Re-enactors for the battle of Battle of Strasbourg (Argentoratum) 357 AD
Re-enactors for the battle of Battle of Strasbourg (Argentoratum) 357 AD

Julian and The Decision to Fight: Strasbourg, 357

Adam Glen Hough

The Graduate History Review: Vol.2 (2010)

Abstract

In the year 357, the armies of the Alamanni king Chnodomar crossed the Rhine and assembled just north of present day Strasbourg. Answering this challenge was the western empire’s new Caesar, Julian (known to wider circles as Julian the Apostate). Ammianus Marcellinus, one of our primary sources for details of Julian’s Gallic campaign, tells us that going into the battle, Julian’s forces were significantly outnumbered. Despite this apparent disadvantage, however, Julian won a decisive victory, routing an enemy perhaps 35,000 strong,(though there is debate as to whether or not this figure is plausible) while only losing 243 men.This engagement, and particularly its outcome, raises a number of questions. First among them, why would Julian consent to pitched battle against such an overwhelming force?



To understand what motivated Julian to engage the Alamanni, we ought first to consider why he was victorious. Ammianus describes Julian’s decision to fight as an act of bravery in the face of desperate odds. This paper proposes, however, that Julian’s position was hardly as desperate as Ammianus describes it. In fact, Julian had every reason to believe that he would defeat the Alamanni. Evidence suggests, furthermore, that he was even responsible for instigating the conflict.
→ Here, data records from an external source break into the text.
  1-(9Z-octadecenoyl)-sn-glycerol + ATP = 1-(9Z-octadecenoyl)-sn-glycero-3-phosphate + ADP + H(+) [RHEA:41079]
  an N-acylsphing-4-enine + ATP = an N-acylsphing-4-enine 1-phosphate + ADP + H(+) [RHEA:17929]
  a 2-acylglycerol + ATP = a 2-acyl-sn-glycerol 3-phosphate + ADP + H(+) [RHEA:39847]
  a monoacylglycerol + ATP = a monoacyl-sn-glycero-3-phosphate + ADP + H(+) [RHEA:19293]
  a 1-acyl-sn-glycerol + ATP = a 1-acyl-sn-glycero-3-phosphate + ADP + H(+) [RHEA:33747]
  1-(5Z,8Z,11Z,14Z-eicosatetraenoyl)-sn-glycerol + ATP = 1-(5Z,8Z,11Z,14Z-eicosatetraenoyl)-sn-glycero-3-phosphate + ADP + H(+) [RHEA:43328]
Member: retinol O-fatty-acyltransferase (EC 2.3.1.76); diacylglycerol O-acyltransferase (EC 2.3.1.20). Genes: mPipKuh1_003776 (A0A7J7RL52)
  1,2-di-(9Z-octadecenoyl)-glycerol + (9Z)-octadecenoate + H(+) = 1,2,3-tri-(9Z-octadecenoyl)-glycerol + H2O [RHEA:38379]
  1-octadecanoyl-2-(5Z,8Z,11Z,14Z-eicosatetraenoyl)-sn-glycerol + (9Z)-octadecenoyl-CoA = 1-octadecanoyl-2-(5Z,8Z,11Z,14Z)-eicosatetraenoyl-3-(9Z)-octadecenoyl-sn-glycerol + CoA [RHEA:38307]
  1-O-(9Z-octadecenyl)-glycerol + (9Z)-octadecenoyl-CoA = 1-O-(9Z-octadecyl)-3-(9Z-octadecenoyl)-glycerol + CoA [RHEA:55340]
  2-(9Z-octadecenoyl)-glycerol + hexadecanoyl-CoA = 1-hexadecanoyl-2-(9Z-octadecenoyl)-sn-glycerol + CoA [RHEA:38071]
  all-trans-retinol + an acyl-CoA = an all-trans-retinyl ester + CoA [RHEA:11488]
  hexadecane-1,2-diol + 2 hexadecanoyl-CoA = 1,2-O,O-dihexadecanoyl-1,2-hexadecanediol + 2 CoA [RHEA:38211]
  hexadecan-1-ol + hexadecanoyl-CoA = hexadecyl hexadecanoate + CoA [RHEA:38167]
  hexadecane-1,2-diol + hexadecanoyl-CoA = 2-hydroxyhexadecyl hexadecanoate + CoA [RHEA:38171]
  1,2-di-(9Z-octadecenoyl)-sn-glycerol + hexadecanoyl-CoA = 1,2-di-(9Z)-octadecenoyl-3-hexadecanoyl-sn-glycerol + CoA [RHEA:38163]
  2,3-di-(9Z)-octadecenoyl-sn-glycerol + (9Z)-octadecenoyl-CoA = 1,2,3-tri-(9Z-octadecenoyl)-glycerol + CoA [RHEA:38439]
  1,2-di-(9Z-octadecenoyl)-sn-glycerol + (9Z)-octadecenoyl-CoA = 1,2,3-tri-(9Z-octadecenoyl)-glycerol + CoA [RHEA:38219]
  1-O-(9Z-octadecyl)-3-(9Z-octadecenoyl)-glycerol + (9Z)-octadecenoyl-CoA = 1-O-(9Z-octadecenyl)-2,3-di-(9Z-octadecenoyl)glycerol + CoA [RHEA:55344]
  1,3-di-(9Z-octadecenoyl)-glycerol + (9Z)-octadecenoyl-CoA = 1,2,3-tri-(9Z-octadecenoyl)-glycerol + CoA [RHEA:38435]
  an acyl-CoA + a 1,2-diacyl-sn-glycerol = a triacyl-sn-glycerol + CoA [RHEA:10868]
  all-trans-retinol + hexadecanoyl-CoA = all-trans-retinyl hexadecanoate + CoA [RHEA:38175]
  13-cis-retinol + hexadecanoyl-CoA = 13-cis-retinyl hexadecanoate + CoA [RHEA:55296]
  2-(9Z-octadecenoyl)-glycerol + (9Z)-octadecenoyl-CoA = 1,2-di-(9Z-octadecenoyl)-sn-glycerol + CoA [RHEA:37911]
  1-(9Z-octadecenoyl)-glycerol + (9Z)-octadecenoyl-CoA = 1,2-di-(9Z-octadecenoyl)-glycerol + CoA [RHEA:37915]
Member: diacylglycerol kinase (ATP) (EC 2.7.1.107). Genes: mPipKuh1_003784 (A0A7J7TL51), mPipKuh1_003786 (A0A7J7ZH54), mPipKuh1_003785 (A0A7J8A590)
Member: diacylglycerol kinase (ATP) (EC 2.7.1.107); alkylglycerol kinase (EC 2.7.1.93). Genes: ENSAZOG00000005026.1 (A0A8B9UH28)
  1,2-di-(9Z-octadecenoyl)-sn-glycerol + ATP = 1,2-di-(9Z-octadecenoyl)-sn-glycero-3-phosphate + ADP + H(+) [RHEA:40327]
  a 1,2-diacyl-sn-glycerol + ATP = a 1,2-diacyl-sn-glycero-3-phosphate + ADP + H(+) [RHEA:10272]
  1-octadecanoyl-2-(5Z,8Z,11Z,14Z-eicosatetraenoyl)-sn-glycerol + ATP = 1-octadecanoyl-2-(5Z,8Z,11Z,14Z-eicosatetraenoyl)-sn-glycero-3-phosphate + ADP + H(+) [RHEA:40323]
  1,2-didecanoyl-sn-glycerol + ATP = 1,2-didecanoyl-sn-glycero-3-phosphate + ADP + H(+) [RHEA:43428]
  1-O-hexadecyl-sn-glycerol + ATP = 1-O-hexadecyl-sn-glycero-3-phosphate + ADP + H(+) [RHEA:41672]
  1-O-alkyl-2-acyl-sn-glycerol + ATP = 1-O-alkyl-2-acyl-sn-glycero-3-phosphate + ADP + H(+) [RHEA:44072]
  1-O-hexadecyl-2-acetyl-sn-glycerol + ATP = 1-O-hexadecyl-2-acetyl-sn-glycero-3-phosphate + ADP + H(+) [RHEA:41676]
  a 1-O-alkyl-sn-glycerol + ATP = a 1-O-alkyl-sn-glycero-3-phosphate + ADP + H(+) [RHEA:16937]
  1-O-hexadecyl-2-(9Z-octadecenoyl)-sn-glycerol + ATP = 1-O-hexadecyl-2-(9Z-octadecenoyl)-sn-glycero-3-phosphate + ADP + H(+) [RHEA:40407]
  1-O-hexadecyl-2-(5Z,8Z,11Z,14Z-eicosatetraenoyl)-sn-glycerol + ATP = 1-O-hexadecyl-2-(5Z,8Z,11Z,14Z-eicosatetraenoyl)-sn-glycero-3-phosphate + ADP + H(+) [RHEA:40403]
  1-hexadecanoyl-2-(9Z-octadecenoyl)-sn-glycerol + ATP = 1-hexadecanoyl-2-(9Z-octadecenoyl)-sn-glycero-3-phosphate + ADP + H(+) [RHEA:43416]
  1-eicosanoyl-2-(5Z,8Z,11Z,14Z)-eicosatetraenoyl-sn-glycerol + ATP = 1-eicosanoyl-2-(5Z,8Z,11Z,14Z)-eicosatetraenoyl-sn-glycero-3-phosphate + ADP + H(+) [RHEA:40331]
  1,2-di-(5Z,8Z,11Z,14Z)-eicosatetraenoyl-sn-glycerol + ATP = 1,2-di-(5Z,8Z,11Z,14Z)-eicosatetraenoyl-sn-glycero-3-phosphate + ADP + H(+) [RHEA:40351]
  1-hexadecanoyl-2-(5Z,8Z,11Z,14Z-eicosatetraenoyl)-sn-glycerol + ATP = 1-hexadecanoyl-2-(5Z,8Z,11Z,14Z-eicosatetraenoyl)-sn-glycero-3-phosphate + ADP + H(+) [RHEA:40335]
  1,2-ditetradecanoyl-sn-glycerol + ATP = 1,2-ditetradecanoyl-sn-glycero-3-phosphate + ADP + H(+) [RHEA:43444]
  1-(9Z-octadecenoyl)-2-hexadecanoyl-sn-glycerol + ATP = 1-(9Z)-octadecenoyl-2-hexadecanoyl-sn-glycero-3-phosphate + ADP + H(+) [RHEA:43420]
  1-octadecanoyl-2-(9Z-octadecenoyl)-sn-glycerol + ATP = 1-octadecanoyl-2-(9Z-octadecenoyl)-sn-glycero-3-phosphate + ADP + H(+) [RHEA:43424]
  1-octadecanoyl-2-(4Z,7Z,10Z,13Z,16Z,19Z-docosahexaenoyl)-sn-glycerol + ATP = 1-octadecanoyl-2-(4Z,7Z,10Z,13Z,16Z,19Z-docosahexaenoyl)-sn-glycero-3-phosphate + ADP + H(+) [RHEA:40359]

One way to begin this examination is to ask why Chnodomar would raise an army and seek a pitched battle against the Romans in the first place. Much has been learned about the Alamanni and the role they played in late antiquity over last few decades. In much of this research, particularly with respect to interpretations of primary source narratives, one finds little precedent for Chnodomar’s actions. A more likely explanation is that Chnodomar was not the great threat he was portrayed to be, but rather was constructed as a literary figure to stand against Julian. The vilification of the Alamanni king and his German confederation, in other words, was largely an invention of Julian’s polemicists.